#### WHAT TO PRODUCE:
From the data underneath, reproduce exactly the stretch that begins at the line with "(133349710): beclin [K08334]" and ends after the line with "133362924: ubiquitin B/C [K08770]".

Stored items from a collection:

Segment Open

Pathway: Mitophagy - animal - Lethenteron reissneri (Far Eastern brook lamprey)
KEGG pathway lrj04137
Organism: Lethenteron reissneri (Far Eastern brook lamprey) (Eukaryotes > Animals > other Vertebrates > Jawless fishes)
Class: Cellular Processes > Transport and catabolism

[Interactions and regulation (reference wiring, genes placed by orthology)]
* AMFR activates the complex of RPS27A/UBC/133362924 [UBB_C] + FKBP8 group (FKBP8, TOMM70, 133347845 [RHOT1], 133353602 [RHOT1], 133340839 [FKBP8]) by ubiquitination.
* SMURF2 activates the complex of RPS27A/UBC/133362924 [UBB_C] + FKBP8 group by ubiquitination.
* 133361160 [TRAF2]/133361163 [TRAF2]/133361243 [TRAF2] activates the complex of RPS27A/UBC/133362924 [UBB_C] + FKBP8 group by ubiquitination.
* MARCHF5 activates the complex of RPS27A/UBC/133362924 [UBB_C] + FKBP8 group by ubiquitination.
* TOMM70 activates 133350885 [SIAH1] and BECN1.
* 133350885 [SIAH1] activates the complex of RPS27A/UBC/133362924 [UBB_C] + FKBP8 group by ubiquitination.
* HUWE1 activates the complex of RPS27A/UBC/133362924 [UBB_C] + FKBP8 group by ubiquitination.
* MUL1 activates the complex of RPS27A/UBC/133362924 [UBB_C] + FKBP8 group by ubiquitination.
* TBK1/133356441 [TBK1] activates SQSTM1 and 133356792 [OPTN] by phosphorylation.
* SQSTM1 binds 133340216 [GABARAP] group (133340216 [GABARAP], 133361918 [GABARAP], 133362387 [GABARAP], 133350925 [MAP1LC], 133362955 [MAP1LC]).
* 133356792 [OPTN] binds 133340216 [GABARAP] group.
* 133349450 [USP15]/133351715 [USP15] inhibits FKBP8 group.
* FKBP8 group binds TAX1BP1, SQSTM1, 133356792 [OPTN] and 133358324 [NBR1].
* TAX1BP1 binds 133340216 [GABARAP] group.
* 133358324 [NBR1] binds 133340216 [GABARAP] group.
* 133360530 [BNIP3L] binds 133340216 [GABARAP] group.
* EIF2AK3 phosphorylates EIF2S1.
* EIF2S1 activates 133340617 [ATF4].
* 133351533 [HRAS] group (133351533 [HRAS], 133361707 [KRAS], 133361975 [KRAS], 133362052 [KRAS], 133362555 [KRAS], 133362592 [KRAS], 133362703 [KRAS], 133362828 [KRAS], 133344793 [MRAS], 133344964 [MRAS], 133357104 [MRAS], 133347728 [RRAS2]) indirectly activates 133360939 [HIF1A].
* 133360939 [HIF1A] induces expression of 133360530 [BNIP3L].
* 133350571 [JNK]/133354536 [JNK] activates 133346493 [JUN]/133352083 [JUN] by phosphorylation.
* FKBP8/133340839 [FKBP8] binds 133340216 [GABARAP] group.
* MUL1 binds 133340216 [GABARAP] group.
* SAMM50 binds 133340216 [GABARAP] group.
* PHB2 binds 133340216 [GABARAP] group.
* RABGEF1 activates 133344779 [RAB5A] group (133344779 [RAB5A], 133345181 [RAB5A], 133344781 [RAB5C], 133345184 [RAB5C], 133356504 [RAB5C]).
* The complex of 133356494 [MON1] + 133342541 [CCZ1] activates RAB7A.
* FIS1 activates TBC1D15/133354128 [TBC1D15].
* TBC1D15/133354128 [TBC1D15] activates RAB7A.

[Genes]
* 133351533: GTPase HRas [K02833]
* RPS27A (133356372): ubiquitin-small subunit ribosomal protein S27Ae [K02977]
* 133340078: casein kinase II subunit alpha-like isoform X1 [K03097; EC 2.7.11.1]
* 133355752: casein kinase II subunit alpha isoform X1 [K03097; EC 2.7.11.1]
* 133357947: casein kinase II subunit alpha-like [K03097; EC 2.7.11.1]
* 133358075: LOW QUALITY PROTEIN: casein kinase II subunit alpha-like [K03097; EC 2.7.11.1]
* 133361160: TNF receptor-associated factor 2-like isoform X1 [K03173; EC 2.3.2.27]
* 133361163: TNF receptor-associated factor 2-like isoform X1 [K03173; EC 2.3.2.27]
* 133361243: TNF receptor-associated factor 2-like isoform X1 [K03173; EC 2.3.2.27]
* EIF2S1 (133346989): eukaryotic translation initiation factor 2 subunit 1 [K03237]
* 133340617: cyclic AMP-dependent transcription factor ATF-4 [K04374]
* 133350571: mitogen-activated protein kinase 8 isoform X1 [K04440; EC 2.7.11.24]
* 133354536: mitogen-activated protein kinase 8-like isoform X1 [K04440; EC 2.7.11.24]
* 133346493: transcription factor AP-1 [K04448]
* 133352083: transcription factor AP-1 [K04448]
* 133350885: E3 ubiquitin-protein ligase SIAH1 [K04506; EC 2.3.2.27]
* SMURF2 (133346628): E3 ubiquitin-protein ligase SMURF2 isoform X1 [K04678; EC 2.3.2.26]
* 133356168: transcription factor p65 [K04735]
* 133356175: transcription factor p65 [K04735]
* 133362489: transcription factor p65 [K04735]
* TBK1 (133351781): serine/threonine-protein kinase TBK1 [K05410; EC 2.7.11.10]
* 133356441: LOW QUALITY PROTEIN: serine/threonine-protein kinase TBK1-like [K05410; EC 2.7.11.10]
* SAMM50 (133351346): outer membrane protein insertion porin family [K07277]
* 133361707: GTPase KRas-like [K07827]
* 133361975: GTPase KRas-like isoform X1 [K07827]
* 133362052: GTPase KRas-like [K07827]
* 133362555: GTPase HRas-like [K07827]
* 133362592: GTPase HRas-like [K07827]
* 133362703: GTPase KRas-like isoform X1 [K07827]
* 133362828: GTPase KRas-like [K07827]
* 133347728: ras-related protein R-Ras2 [K07830]
* 133344793: ras-related protein M-Ras-like [K07831]
* 133344964: ras-related protein M-Ras-like isoform X1 [K07831]
* 133357104: ras-related protein M-Ras-like [K07831]
* 133347845: LOW QUALITY PROTEIN: mitochondrial Rho GTPase 1-like [K07870; EC 3.6.5.-]
* 133353602: mitochondrial Rho GTPase 1-like isoform X1 [K07870; EC 3.6.5.-]
* 133344779: ras-related protein Rab-5A-like [K07887, K07889]
* 133345181: ras-related protein Rab-5C-like isoform X1 [K07887]
* 133344781: uncharacterized protein LOC133344781 isoform X1 [K07889]
* 133345184: ras-related protein Rab-5A-like [K07889]
* 133356504: ras-related protein Rab-5B-like [K07889]
* RAB7A (133355522): ras-related protein Rab-7a [K07897; EC 3.6.5.2]
* 133360939: endothelial PAS domain-containing protein 1-like isoform X1 [K08268]
* BECN1 (133349710): beclin [K08334]
* 133340216: gamma-aminobutyric acid receptor-associated protein-like 2 [K08341]
* 133361918: gamma-aminobutyric acid receptor-associated protein-like 2 [K08341]
* 133362387: gamma-aminobutyric acid receptor-associated protein-like 2 [K08341]
* UBC (133348373): ubiquitin B/C [K08770]
* 133362924: ubiquitin B/C [K08770]
* EIF2AK3 (133343368): eukaryotic translation initiation factor 2-alpha kinase 3 isoform X1 [K08860; EC 2.7.11.1]
* 133355543: microphthalmia-associated transcription factor-like [K09105]
* 133354232: forkhead box protein O3 [K09408]
* 133340839: peptidyl-prolyl cis-trans isomerase FKBP8-like [K09574; EC 5.2.1.8]
* FKBP8 (133350640): peptidyl-prolyl cis-trans isomerase FKBP8 [K09574; EC 5.2.1.8]
* 133350925: microtubule-associated proteins 1A/1B light chain 3A-like [K10435]
* 133362955: microtubule-associated proteins 1A/1B light chain 3C-like [K10435]
* HUWE1 (133355545): LOW QUALITY PROTEIN: E3 ubiquitin-protein ligase HUWE1 [K10592; EC 2.3.2.26]
* AMFR (133355764): E3 ubiquitin-protein ligase AMFR [K10636; EC 2.3.2.36]
* MARCHF5 (133345609): E3 ubiquitin-protein ligase MARCHF5 [K10660; EC 2.3.2.27]
* USP8 (133343640): ubiquitin carboxyl-terminal hydrolase 8 isoform X1 [K11839; EC 3.4.19.12]
* 133350548: transitional endoplasmic reticulum ATPase [K13525]
* 133359164: transitional endoplasmic reticulum ATPase-like [K13525]
* SQSTM1 (133347781): sequestosome 1 [K14381]
* 133360530: BCL2/adenovirus E1B 19 kDa protein-interacting protein 3-like [K15465]
* PGAM5 (133348274): serine/threonine-protein phosphatase PGAM5, mitochondrial [K15637; EC 3.1.3.16]
* MUL1 (133348031): mitochondrial ubiquitin ligase activator of NFKB 1 isoform X1 [K15688; EC 2.3.2.27]
* OPA1 (133351104): dynamin-like 120 kDa protein, mitochondrial isoform X1 [K17079; EC 3.6.5.5]
* PHB2 (133351115): prohibitin 2 [K17081]
* TOMM70 (133347497): mitochondrial import receptor subunit TOM70 [K17768]
* 133346005: autophagy-related protein 9 [K17907]
* FIS1 (133357343): mitochondrial fission 1 protein [K17969]
* 133358324: next to BRCA1 gene 1 protein [K17987]
* 133356792: optineurin [K19946]
* RABGEF1 (133348921): Rab5 GDP/GTP exchange factor [K20131]
* TBC1D15 (133350343): TBC1 domain family member 15 [K20168]
* 133354128: TBC1 domain family member 15 [K20168]
* 133356494: vacuolar fusion protein MON1 [K20195]
* 133349450: ubiquitin carboxyl-terminal hydrolase 15-like isoform X1 [K21343; EC 3.4.19.12]
* 133351715: ubiquitin carboxyl-terminal hydrolase 15-like isoform X1 [K21343; EC 3.4.19.12]
* TAX1BP1 (133344688): Tax1-binding protein 1 [K21347]
* 133342541: vacuolar fusion protein CCZ1, animal type [K27045]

Segment Closed

#### RESULT OF THIS TASK:
* BECN1 (133349710): beclin [K08334]
* 133340216: gamma-aminobutyric acid receptor-associated protein-like 2 [K08341]
* 133361918: gamma-aminobutyric acid receptor-associated protein-like 2 [K08341]
* 133362387: gamma-aminobutyric acid receptor-associated protein-like 2 [K08341]
* UBC (133348373): ubiquitin B/C [K08770]
* 133362924: ubiquitin B/C [K08770]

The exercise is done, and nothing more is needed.